Wir sind 100 Jahre im Verzug: Warum es mehr als zwei Geschlechter gibt
Sexualpädagoge und Sozialwissenschaftler Jeff Mannes über die geschlechtliche Vielfalt in der Natur
In der Natur gebe es nur Mann und Frau – das sei wissenschaftlicher Fakt, schreibt Philosoph Norbert Campagna. Sexualpädagoge Jeff Mannes widerspricht ihm in seinem Kommentar*: Menschliche Interpretationen sind in der Wissenschaft fehl am Platz.
Im Luxemburger Wort vom 18./19. November 2023 veröffentlichte der Philosoph Norbert Campagna einen Meinungsartikel, in dem er eine Binarität der Geschlechter als wissenschaftlichen Fakt darstellt. Als sein ehemaliger Schüler und heutiger ausgebildeter Sexualpädagoge und Sozialwissenschaftler mit Fokus auf Geschlecht möchte ich dazu ein paar Fakten in seine irreführende Argumentation bringen.

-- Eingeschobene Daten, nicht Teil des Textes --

Organism: Daucus carota
Source: MapMan bin assignment (PLAZA 5.0)

Head module (16):
DCAR_002842, DCAR_003287, DCAR_007600, DCAR_012709, DCAR_014816, DCAR_014873, DCAR_016386, DCAR_018605, DCAR_021623, DCAR_024738, DCAR_024739, DCAR_026438, DCAR_027354, DCAR_027882, DCAR_029760, DCAR_030619

Middle module (8):
DCAR_014647, DCAR_018883, DCAR_008141, DCAR_009290, DCAR_011870, DCAR_006547, DCAR_002493, DCAR_007625

Tail module (14):
DCAR_030256 DCAR_012449 DCAR_003830 DCAR_030591 DCAR_026977 DCAR_024573 DCAR_007818 DCAR_023243 DCAR_014751 DCAR_026818 DCAR_018405 DCAR_028097 DCAR_020603 DCAR_007321

Regulatory kinase module (4):
DCAR_000515 DCAR_008608 DCAR_022245 DCAR_029576

Other components (3):
DCAR_026720 DCAR_013651 DCAR_009127

MapMan bin: RNA biosynthesis > RNA polymerase II-dependent transcription > transcription co-activation > MEDIATOR complex
Identifier: 15.3.4.4
Parent terms: is a RNA biosynthesis > RNA polymerase II-dependent transcription > transcription co-activation
Child terms with annotated genes: RNA biosynthesis > RNA polymerase II-dependent transcription > transcription co-activation > MEDIATOR complex > head module (16); RNA biosynthesis > RNA polymerase II-dependent transcription > transcription co-activation > MEDIATOR complex > middle module (8); RNA biosynthesis > RNA polymerase II-dependent transcription > transcription co-activation > MEDIATOR complex > tail module (14); RNA biosynthesis > RNA polymerase II-dependent transcription > transcription co-activation > MEDIATOR complex > regulatory kinase module (4); RNA biosynthesis > RNA polymerase II-dependent transcription > transcription co-activation > MEDIATOR complex > other components (3)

In der Naturwissenschaft herrscht keine Einigkeit darüber, dass Geschlecht binär sei. Vielmehr gibt es viele Wissenschaftler*innen, die diese Binarität in Frage stellen. Das leugnet Norbert Campagna jedoch und zitiert dafür eine (einzige) wissenschaftliche Publikation.
Und darin liegt das Problem: Für die Gegenposition, dass Geschlecht nicht binär sei, kann ich ebenso wissenschaftliche Publikationen zitieren. Eine auch für Laien verständliche und im Internet öffentlich zugängliche Publikation ist beispielsweise der Artikel «Sex Redefined: The Idea of 2 Sexes Is Overly Simplistic» der Genetikerin Claire Ainsworth im Magazin Scientific American vom 22. Oktober 2018.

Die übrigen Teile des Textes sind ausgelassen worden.